From the line with "1. Acetate kinase, EC 2.7.2.15" through the line with "3. Lactate racemase, EC 5.1.2.1", inclusive, return each line of the data below exactly and leave the rest out.

=== Exercise input ===
'''

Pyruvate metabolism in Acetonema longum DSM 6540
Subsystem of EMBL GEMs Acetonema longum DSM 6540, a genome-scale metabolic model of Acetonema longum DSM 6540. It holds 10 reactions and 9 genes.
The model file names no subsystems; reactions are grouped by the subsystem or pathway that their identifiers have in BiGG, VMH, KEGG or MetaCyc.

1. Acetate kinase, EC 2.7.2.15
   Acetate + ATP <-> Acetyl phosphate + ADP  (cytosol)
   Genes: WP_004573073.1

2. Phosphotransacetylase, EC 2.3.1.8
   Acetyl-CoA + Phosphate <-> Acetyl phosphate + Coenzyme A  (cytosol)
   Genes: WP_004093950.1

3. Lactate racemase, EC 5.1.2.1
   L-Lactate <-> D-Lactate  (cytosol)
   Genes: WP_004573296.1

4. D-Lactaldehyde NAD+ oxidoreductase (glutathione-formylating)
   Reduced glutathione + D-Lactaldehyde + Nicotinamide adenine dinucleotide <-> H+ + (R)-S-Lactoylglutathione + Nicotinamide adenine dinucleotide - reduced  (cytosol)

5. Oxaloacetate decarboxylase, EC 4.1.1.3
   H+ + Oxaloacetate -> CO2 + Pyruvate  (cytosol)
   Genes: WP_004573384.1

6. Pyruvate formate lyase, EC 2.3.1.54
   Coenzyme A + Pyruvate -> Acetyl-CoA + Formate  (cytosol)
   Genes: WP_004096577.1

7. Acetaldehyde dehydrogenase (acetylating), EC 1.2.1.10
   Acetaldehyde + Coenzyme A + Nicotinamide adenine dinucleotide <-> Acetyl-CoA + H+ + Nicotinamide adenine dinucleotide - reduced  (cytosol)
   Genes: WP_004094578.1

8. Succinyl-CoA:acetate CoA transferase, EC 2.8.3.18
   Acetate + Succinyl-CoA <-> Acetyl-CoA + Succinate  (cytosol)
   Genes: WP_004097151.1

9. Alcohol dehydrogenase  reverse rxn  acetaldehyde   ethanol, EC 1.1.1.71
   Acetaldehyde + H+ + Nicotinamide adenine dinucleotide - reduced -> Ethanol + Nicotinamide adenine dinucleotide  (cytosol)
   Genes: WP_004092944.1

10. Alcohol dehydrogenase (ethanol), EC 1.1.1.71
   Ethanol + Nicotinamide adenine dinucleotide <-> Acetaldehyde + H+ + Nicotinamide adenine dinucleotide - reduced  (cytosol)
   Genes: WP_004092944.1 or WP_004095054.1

'''
'''

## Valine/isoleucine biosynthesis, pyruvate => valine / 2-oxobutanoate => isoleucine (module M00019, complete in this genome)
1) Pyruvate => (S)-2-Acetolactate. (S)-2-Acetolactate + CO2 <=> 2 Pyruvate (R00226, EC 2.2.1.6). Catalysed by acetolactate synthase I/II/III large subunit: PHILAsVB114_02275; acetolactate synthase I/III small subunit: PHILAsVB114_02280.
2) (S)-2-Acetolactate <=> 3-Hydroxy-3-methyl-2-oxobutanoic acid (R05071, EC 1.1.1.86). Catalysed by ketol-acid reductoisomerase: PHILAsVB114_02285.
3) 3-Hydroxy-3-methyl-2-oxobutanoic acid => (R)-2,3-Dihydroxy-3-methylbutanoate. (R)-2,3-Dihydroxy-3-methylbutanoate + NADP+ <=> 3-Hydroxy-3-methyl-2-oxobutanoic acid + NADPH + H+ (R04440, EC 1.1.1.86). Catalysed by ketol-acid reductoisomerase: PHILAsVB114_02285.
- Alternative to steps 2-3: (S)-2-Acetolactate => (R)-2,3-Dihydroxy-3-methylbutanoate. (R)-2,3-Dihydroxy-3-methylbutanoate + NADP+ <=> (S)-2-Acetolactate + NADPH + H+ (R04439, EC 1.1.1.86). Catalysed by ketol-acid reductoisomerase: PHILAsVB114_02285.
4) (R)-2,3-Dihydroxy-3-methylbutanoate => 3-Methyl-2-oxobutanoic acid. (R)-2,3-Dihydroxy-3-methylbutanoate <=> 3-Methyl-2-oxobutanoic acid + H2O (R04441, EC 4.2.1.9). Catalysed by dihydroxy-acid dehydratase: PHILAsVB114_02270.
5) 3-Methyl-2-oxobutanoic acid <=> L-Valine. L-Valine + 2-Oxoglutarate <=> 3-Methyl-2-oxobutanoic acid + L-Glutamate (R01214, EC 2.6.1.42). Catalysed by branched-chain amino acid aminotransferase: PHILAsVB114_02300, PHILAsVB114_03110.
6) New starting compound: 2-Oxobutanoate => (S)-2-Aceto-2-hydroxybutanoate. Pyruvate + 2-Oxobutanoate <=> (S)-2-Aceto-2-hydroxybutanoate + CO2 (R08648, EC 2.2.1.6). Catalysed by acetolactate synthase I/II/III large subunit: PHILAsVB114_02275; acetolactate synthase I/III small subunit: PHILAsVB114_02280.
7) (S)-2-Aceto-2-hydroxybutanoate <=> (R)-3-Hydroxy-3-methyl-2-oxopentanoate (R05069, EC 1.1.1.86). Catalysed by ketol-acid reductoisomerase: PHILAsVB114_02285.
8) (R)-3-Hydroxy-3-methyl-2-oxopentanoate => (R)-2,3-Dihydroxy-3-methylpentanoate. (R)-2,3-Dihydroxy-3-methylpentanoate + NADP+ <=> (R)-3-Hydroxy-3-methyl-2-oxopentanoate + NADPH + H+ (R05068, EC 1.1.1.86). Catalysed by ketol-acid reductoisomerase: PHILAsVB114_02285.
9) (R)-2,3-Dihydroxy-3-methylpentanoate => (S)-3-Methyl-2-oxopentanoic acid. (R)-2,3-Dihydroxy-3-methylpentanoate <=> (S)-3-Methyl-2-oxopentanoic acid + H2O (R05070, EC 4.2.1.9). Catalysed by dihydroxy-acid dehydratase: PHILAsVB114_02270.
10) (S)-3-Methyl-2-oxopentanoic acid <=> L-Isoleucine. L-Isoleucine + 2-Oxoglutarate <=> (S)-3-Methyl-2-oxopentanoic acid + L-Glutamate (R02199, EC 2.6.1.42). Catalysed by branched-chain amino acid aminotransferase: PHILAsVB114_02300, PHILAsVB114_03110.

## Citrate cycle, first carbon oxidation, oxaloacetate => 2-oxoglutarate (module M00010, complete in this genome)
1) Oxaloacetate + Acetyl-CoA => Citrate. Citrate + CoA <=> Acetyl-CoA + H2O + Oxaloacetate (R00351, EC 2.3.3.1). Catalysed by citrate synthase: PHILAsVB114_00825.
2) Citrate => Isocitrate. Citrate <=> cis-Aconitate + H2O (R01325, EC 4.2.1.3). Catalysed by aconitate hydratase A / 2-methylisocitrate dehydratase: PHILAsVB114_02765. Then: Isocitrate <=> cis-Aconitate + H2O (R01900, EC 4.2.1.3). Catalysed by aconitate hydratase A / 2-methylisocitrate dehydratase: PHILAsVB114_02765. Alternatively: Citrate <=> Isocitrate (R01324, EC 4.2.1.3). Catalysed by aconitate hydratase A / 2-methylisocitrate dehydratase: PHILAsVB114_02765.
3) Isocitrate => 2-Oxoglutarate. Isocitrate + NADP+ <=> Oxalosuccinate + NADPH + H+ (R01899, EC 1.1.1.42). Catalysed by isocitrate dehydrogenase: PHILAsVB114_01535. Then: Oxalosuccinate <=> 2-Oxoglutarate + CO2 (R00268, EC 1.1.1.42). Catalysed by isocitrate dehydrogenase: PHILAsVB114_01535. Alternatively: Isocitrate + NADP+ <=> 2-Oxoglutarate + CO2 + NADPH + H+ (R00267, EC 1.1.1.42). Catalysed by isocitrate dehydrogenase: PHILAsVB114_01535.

'''

=== Answer for this exercise ===
1. Acetate kinase, EC 2.7.2.15
   Acetate + ATP <-> Acetyl phosphate + ADP  (cytosol)
   Genes: WP_004573073.1

2. Phosphotransacetylase, EC 2.3.1.8
   Acetyl-CoA + Phosphate <-> Acetyl phosphate + Coenzyme A  (cytosol)
   Genes: WP_004093950.1

3. Lactate racemase, EC 5.1.2.1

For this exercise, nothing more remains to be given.